The Bundesbank proposal is well-intentioned, but it has drawbacks: It puts cash-strapped banks and crisis-ridden states in a bind. And, perhaps more urgently, it creates a dilemma for the European Central Bank (ECB), which is set to evaluate the stability of the euro zone's largest banks. Before the ECB assumes its new supervisory authority over euro-area banks in 2014, it intends to review their balance sheets, weed out toxic assets and evaluate whether these institutions are adequately prepared to weather future market turbulence.

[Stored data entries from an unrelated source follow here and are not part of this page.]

S-adenosyl-L-methionine:1,6-didemethyltoxoflavin N6-methyltransferase (reumycin-forming)
KEGG reaction R12157

[Equation]
S-Adenosyl-L-methionine + 1,6-Didemethyltoxoflavin <=> S-Adenosyl-L-homocysteine + Reumycin

[Compounds]
S-Adenosyl-L-methionine (C00019, C15H22N6O5S)
S-Adenosyl-L-homocysteine (C00021, C14H20N6O5S)
1,6-Didemethyltoxoflavin (C21956, C5H3N5O2)
Reumycin (C21957, C6H5N5O2)

[Substrate-product pairs]
S-Adenosyl-L-methionine / S-Adenosyl-L-homocysteine (RC00003)
1,6-Didemethyltoxoflavin / Reumycin (RC00334)

[Enzymes]
toxoflavin synthase (EC 2.1.1.349)

[Orthologs]
toxoflavin synthase (toxA, K20331)

[Cross-references]
RHEA: 56851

While the ECB wants to test the potential impact that losses from sovereign bonds would have on euro banks, there is debate over how rigorously sovereign holdings should be assessed. Weidmann's proposal, which could mean more banks would ultimately fail the tests, is likely to compound the challenges facing the ECB.

A team of 15 economic and financial advisers to the ECB's European Systematic Risk Board -- founded by the EU in late 2010 and tasked with recognizing and eliminating risks in the financial system -- were recently reminded of the politically sensitive nature of the topic of sovereign bonds. Doing their due diligence, the advisers had presented the board with recommendations on how to unravel the intricate ties between banks and sovereigns.

The experts came to the conclusion that when, for example, Spanish banks primarily hold Spanish sovereign bonds, and Irish financial institutions predominately hold Irish government bonds, this poses a risk that is comparable to when a bank grants a large proportion of its loans to a single company. To avoid such concentrations of risk, the advisers suggested that the banks be required to limit their sovereign bonds to a predetermined proportion of their investments. Another possibility would be to buttress these bonds with capital reserves, which would at least make it possible to adequately contain the risk over the medium term.